After a funnier-than-usual cold open where the office experimented with just how little the perpetually grumpy Stanley would notice, including dressing up as each other and covering his computer monitor with a cardboard box, it’s yet another Halloween party at the office, with the whole cast in various occasionally clever costumes, this time competing in a contest to win a coupon book worth $15,000 in savings. Of course, as Oscar points out, you’d have to spend hundreds of thousands on crap you don’t need to get the full value of those coupons, but the rest of the office won’t hear it, and compete hard for the prize, even changing costumes in the middle of the day. That’s just background to the real conflict of the episode though; Michael finds out that Darryl went over his head to Gabe after Michael rejected his idea of having drivers sell paper. It turns out that corporate loved the idea, and it’s working out, but Michael’s not happy about the supposed betrayal.

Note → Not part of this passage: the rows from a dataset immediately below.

Path2Models BMID000000140928: Phenylpropanoid biosynthesis
Organism: Prochlorococcus marinus (strain NATL2A)
1 reaction and 1 gene.
The model assigns no subsystems; reactions are grouped by the KEGG pathway of their KEGG reaction. Arrows are two-way because the pipeline did not curate directions.

- H2O + cis-beta-D-glucosyl-2-hydroxycinnamate ⇌ cis-2-coumarate + D-glucopyranose in the intracellular. beta-D-Glucosyl-2-coumarinate glucohydrolase (EC 3.2.1.21), encoded by PMN2A_1481.
E. coli iJR904 (bioasp/meneco-pp): genome-scale metabolic model of an organism or community that the file does not name
File 3084.sbml in the GitHub repository bioasp/meneco-pp.

The model has 965 reactions, 904 metabolites and 0 genes. Metabolites by compartment: cytosol 618, boundary 143, extraorganism 143.
The model file names no subsystems; reactions are grouped by the subsystem or pathway that their identifiers have in BiGG, VMH, KEGG or MetaCyc.

Subsystems (reactions, genes):
- Exchange/demand reaction: 124, 0
- Cofactor and Prosthetic Group Biosynthesis: 112, 0
- Alternate Carbon Metabolism: 111, 0
- Transport: 78, 0
- Nucleotide Salvage Pathway: 76, 0
- Transport, extracellular: 74, 0
- Cell Envelope Biosynthesis: 46, 0
- Arginine and proline metabolism: 40, 0
- Oxidative Phosphorylation: 34, 0
- Purine and Pyrimidine Biosynthesis: 20, 0
- Membrane Lipid Metabolism: 19, 0
- Lipopolysaccharide Biosynthesis / Recycling: 18, 0
- Tyrosine, Tryptophan, and Phenylalanine Metabolism: 16, 0
- Glycolysis / Gluconeogenesis: 16, 0
- Reactions with no subsystem: 15, 0
- Citric Acid Cycle: 12, 0
- Threonine and Lysine Metabolism: 11, 0
- Valine, leucine, and isoleucine metabolism: 10, 0
- Histidine metabolism: 9, 0
- Exchange and demand reactions: 9, 0
- Pyruvate metabolism: 8, 0
- Methionine Metabolism: 8, 0
- Pentose phosphate pathway: 8, 0
- Alanine and Aspartate Metabolism: 7, 0
- Putative Transporters: 6, 0
- Folate Metabolism: 6, 0
- Anaplerotic Reactions: 6, 0
- Glycine and Serine Metabolism: 6, 0
- Cysteine Metabolism: 5, 0
- Glycerophospholipid metabolism: 5, 0
- Glutamate metabolism: 4, 0
- ATP-driven transport: 3, 0
- Fatty Acid Metabolism: 3, 0
- Glycine, serine, alanine, and threonine metabolism: 3, 0
- Glyoxylate Metabolism: 3, 0
- Nitrogen metabolism: 2, 0
- ROS Detoxification: 2, 0
- Methylglyoxal Metabolism: 2, 0
- Alternate Carbon: 1, 0
- Purine catabolism: 1, 0
- Purine metabolism: 1, 0
- ARG transport: 1, 0
- Biomass and maintenance functions: 1, 0
- Glycine, serine and threonine metabolism: 1, 0
- Sulfite metabolism: 1, 0
- Secondary transporters: 1, 0
- Heme synthesis: 1, 0
- Galactose metabolism: 1, 0
- Butanoate metabolism: 1, 0
- Energy Metabolism: 1, 0
- Ubiquinone and other terpenoid-quinone biosynthesis: 1, 0
- Polyprenyl Metabolism: 1, 0
- Propanoate metabolism: 1, 0
- Oxidoreduction of electron transfer metabolites: 1, 0
- ORN transport: 1, 0
- Vitamin B6 metabolism: 1, 0
- Peptidoglycan Metabolism: 1, 0
- Purine synthesis: 1, 0
- Fructose and mannose metabolism: 1, 0
- PEP-dependent transporter: 1, 0
- Selenoamino acid metabolism: 1, 0
- SUCC transport: 1, 0
- FUM transport: 1, 0
- Thiamine metabolism: 1, 0
- Starch and sucrose metabolism: 1, 0
- Glyoxylate and dicarboxylate metabolism: 1, 0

This lead’s to one of the show’s more uncomfortable moments, where Michael changes out of his MacGruber costume (he’s exactly the kind of guy who wouldn’t realize that it’s a parody of another character) into a fake afro and warehouse uniform and yells at Darryl in front of the whole office. Eventually they compromise on a way to deal with this sort of problem in the future, but it was definitely a situation where the painful awkwardness of the situation outweighed the mild humor it provided, which is where the show tends to go astray. There’s also a C-plot where Jim and Pam are curious about why Olyphant’s character Danny didn’t call her back after they dated a couple times when Jim was in Stamford, and the revelation that it was because he found her kind of dorky was quite mild. We get it, they’re mildly goofy people who are perfect for each other. That didn’t really add a whole lot.
Overall I enjoyed a fair amount of the episode, but it also had a lot of the issues that sometimes bring the series down. Some of the costumes were pretty good. It was pretty funny how I was wondering who Andy was supposed to be the whole time before he had to explain it to Stanley, Bill Compton from True Blood. “How many vampires am I supposed to know about?” he asks. And moments like Michael accidentally making Kevin cry were fairly inspired. But the whole Darryl thing was the wrong kind of uncomfortable humor, and the whole office being dumb enough to care about the coupon book was another overly silly bit. Oscar winning the contest with his “rational consumer” bit wasn’t exactly a great payoff either. There’ still twenty episodes left in this season, I hope they use the time a bit better as far as finding a way to gracefully move Steve Carell out of the lead role without ruining the fun dynamic of the large cast.